La mort tragique de Nina Hetmanska a interrompu ses investigations en 2022. Afin que la chercheuse en philosophie du droit puisse continuer à se faire entendre, les éditions de l’Université de Bruxelles publient «La fabrique des étrangers». Dans la collection Généalogies et actualités.
Les migrations de sa famille ont conduit Nina Hetmanska à choisir son sujet de recherche. Ses études de droit à l’Université de Varsovie, prolongées par des études de droit et de philosophie à l’Université Paris 1 Panthéon-Sorbonne, l’ont amenée à préparer une thèse au Centre Perelman de philosophie du droit de l’Université libre de Bruxelles. Sous la direction des professeurs de droit Isabelle Rorive et Benoît Frydman, membre de la Classe technologie et société de l’Académie royale de Belgique.
«En prenant la parole au nom des migrants, des sans-papiers, des victimes d’apartheid, des apatrides, des étrangers et des autres, Nina nous donne à voir un monde globalisé complexe et injuste», soulignent ses parents. «Dans chaque migrant qu’elle a rencontré, elle a vu d’abord et avant tout un individu abandonné, sans recours et coincé dans les filets d’un système politique et légal.»
Des produits du pouvoir juridique
Nina Hetmanska défend la thèse que «les migrants, les sans-papiers et autres catégories d’étrangers sont des produits de la performance du pouvoir juridique. Ils existent parce qu’ils sont interpellés en tant que tels. À côté de la science du droit, les sciences sociales constituent un autre discours savant qui interpelle les sujets. Au quotidien, les étrangers agissent en tant que travailleurs, membres de famille, voisins et amis. En permanence au contact d’autres personnes aux situations administratives variées».
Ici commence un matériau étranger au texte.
Biosynthesis of siderophore group nonribosomal peptides - Streptomyces olivoreticuli
KEGG pathway sov01053
Organism: Streptomyces olivoreticuli (Prokaryotes > Bacteria > Actinomycetota > Streptomyces)
Class: Metabolism > Metabolism of terpenoids and polyketides

## Reactions
Chorismate <=> Isochorismate (R01717, EC 5.4.4.2). Catalysed by isochorismate synthase: dhbC (QZH56_05455).
(2S,3S)-2,3-Dihydro-2,3-dihydroxybenzoate => 2,3-Dihydroxybenzoate. (2S,3S)-2,3-Dihydro-2,3-dihydroxybenzoate + NAD+ <=> 2,3-Dihydroxybenzoate + NADH + H+ (R01505, EC 1.3.1.28). Catalysed by 2,3-dihydro-2,3-dihydroxybenzoate dehydrogenase: QZH56_05460.
2,3-Dihydroxybenzoate => Enterochelin. 6 ATP + 3 2,3-Dihydroxybenzoate + 3 L-Serine <=> Enterochelin + 6 AMP + 6 Diphosphate (R07644, EC 6.3.2.14). Catalysed by 2,3-dihydroxybenzoate---[aryl-carrier protein] ligase: QZH56_05440.

## Other genes on the map
QZH56_04085: amino acid adenylation domain-containing protein [K04780; EC 6.2.1.66]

Lors d’entretiens semi-directifs, la chercheuse a enregistré, pendant 30 à 80 minutes, des femmes et des hommes âgés de 23 à 56 ans. Provenant de pays différents. Dans des situations matérielles très variées. Des demandeurs d’asile, des réfugiés statutaires, des personnes en situation irrégulière ou ayant un titre de séjour étudiant, salarié.
Afin d’assurer la validité externe de sa recherche, Nina Hetmanska a mené des observations lors des permanences juridiques au Bureau d’accueil et d’accompagnement des migrants. La chercheuse a rencontré près de 500 personnes, majoritairement en situation irrégulière. Elle a accompagné quelque 40 personnes dans leurs démarches administratives.
La présence d’un étranger doit toujours être justifiée
Pour la chercheuse, «la spécificité de la condition d’étranger consiste dans le fait que sa présence doit toujours être justifiée en vue d’une valeur extérieure. Elle est toujours soumise au jugement selon une logique utilitariste. À l’inverse du citoyen, qui détient en lui-même sa raison d’être, l’étranger ne peut pas être reconnu en tant que tel. Les avantages au sens moral et économique qu’il apporte à la société dite d’accueil se reflètent dans son statut reconstitué par le droit.»
Nina Hetmanska propose de mobiliser la théorie de la reconnaissance formulée par le philosophe allemand Axel Honneth. Directeur de l’Institut de recherche sociale de Francfort et professeur à la Columbia University of New York.
La lutte pour la reconnaissance mutuelle est un moteur de progrès
«Selon la lecture de Honneth, la lutte des sujets pour la reconnaissance mutuelle est un moteur de progrès de la société vers une plus grande liberté garantie par les institutions», relève Nina Hetmanska. «Les relations juridiques qui auparavant séparaient les individus soucieux de leurs intérêts privés ont une nouvelle tâche dans la modernité. Elles servent de base pour la reconnaissance universelle. Dans l’État moderne, le droit est conçu comme l’expression des intérêts universalisables de tous les membres de la société.»
«On voit ainsi émerger une nouvelle forme de reconnaissance juridique. La relation de la réciprocité des individus libres et égaux implique l’autonomie individuelle et la responsabilité morale réciproque. Ce progrès a été possible grâce à la dissociation des droits individuels de la hiérarchie et de l’estime sociale dans la modernité juridique.»
Semer un doute là où il y avait des évidences
La chercheuse précise que sa seule ambition a été de «semer un doute là où, auparavant, il y avait des évidences. Cet objectif détermine le caractère philosophique de notre entreprise qui a emprunté des moyens et des concepts à d’autres disciplines, comme la théorie juridique, la sociologie, l’anthropologie et l’histoire».
«En étudiant nos étrangers, c’est de nous-mêmes que nous parlons, comme l’écrit le poète grec Konstantínos Kaváfis», conclut Nina Hetmanska.